Declining mental function in older individuals with high blood pressure and diabetes may be due to small changes that begin in middle age and accumulate over several years or decades. Studies have shown that people with high blood pressure and diabetes in middle age are at greater risk for declining mental function in elderly years. However none of these studies has actually measured mental function in middle-age people with these diseases. And none of them has been a large-scale study that has looked at changes in mental ability over a period of time. The study summarized here assessed the mental ability of middle-age people with high blood pressure and diabetes who were participating in a large cardiovascular trial over a 6-year period.

Methods

Researchers studied close to 11,000 (8,700 white and 2,300 black) individuals ages 47 to 60 over a six-year period who were participants in the Atherosclerosis Risk in Communities study organized by physicians from the Mayo Clinic, Rochester, Minnesota. At the beginning (baseline) of the study, researchers administered three standard assessments that tested the subjects' ability to learn and recall given words, translate numbers to symbols using a key provided, and generate words beginning with the letters A, F and S. The tests were repeated six years later, at the end of the study.
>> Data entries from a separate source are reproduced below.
Riboflavin biosynthesis in Desulfosarcina alkanivorans

Class: Cofactor biosynthesis. Proteins placed by automatic annotation (unreviewed entries).

Sub-pathway: 2-hydroxy-3-oxobutyl phosphate from D-ribulose 5-phosphate
Step 1 of 1: 3,4-dihydroxy-2-butanone-4-phosphate synthase (EC 4.1.99.12); GTP cyclohydrolase II (EC 3.5.4.25). Genes: ribA (DSCA_30480, A0A5K7YJS6)
  D-ribulose 5-phosphate = (2S)-2-hydroxy-3-oxobutyl phosphate + formate + H(+) [RHEA:18457]
  GTP + 4 H2O = 2,5-diamino-6-hydroxy-4-(5-phosphoribosylamino)-pyrimidine + formate + 2 phosphate + 3 H(+) [RHEA:23704]

Sub-pathway: 5-amino-6-(D-ribitylamino)uracil from GTP
Step 2 of 4: diaminohydroxyphosphoribosylaminopyrimidine deaminase (EC 3.5.4.26); 5-amino-6-(5-phosphoribosylamino)uracil reductase (EC 1.1.1.193). Genes: DSCA_30460 (A0A5K7YIX5)
  2,5-diamino-6-hydroxy-4-(5-phosphoribosylamino)-pyrimidine + H2O + H(+) = 5-amino-6-(5-phospho-D-ribosylamino)uracil + NH4(+) [RHEA:21868]
  5-amino-6-(5-phospho-D-ribitylamino)uracil + NADP(+) = 5-amino-6-(5-phospho-D-ribosylamino)uracil + NADPH + H(+) [RHEA:17845]

Sub-pathway: riboflavin from 2-hydroxy-3-oxobutyl phosphate and 5-amino-6-(D-ribitylamino)uracil
Step 1 of 2: 6,7-dimethyl-8-ribityllumazine synthase (EC 2.5.1.78). Genes: ribH (DSCA_30490, A0A5K7YMM6)
  (2S)-2-hydroxy-3-oxobutyl phosphate + 5-amino-6-(D-ribitylamino)uracil = 6,7-dimethyl-8-(1-D-ribityl)lumazine + phosphate + 2 H2O + H(+) [RHEA:26152]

Researchers also assessed the following risk factors at baseline: high blood pressure, diabetes and high low-density cholesterol levels (LDL cholesterol), smoking, use of non-prescription and prescription drugs, and the thickness of the carotid artery wall.

Subjects' baseline and six-year test scores were compared to determine whether there was any change over the study period. The changes in test scores were also compared to the risk factors.

Results

The average score for all study participants decreased over the six-year study period. However, the changes were small and were greater for older than younger individuals. More importantly...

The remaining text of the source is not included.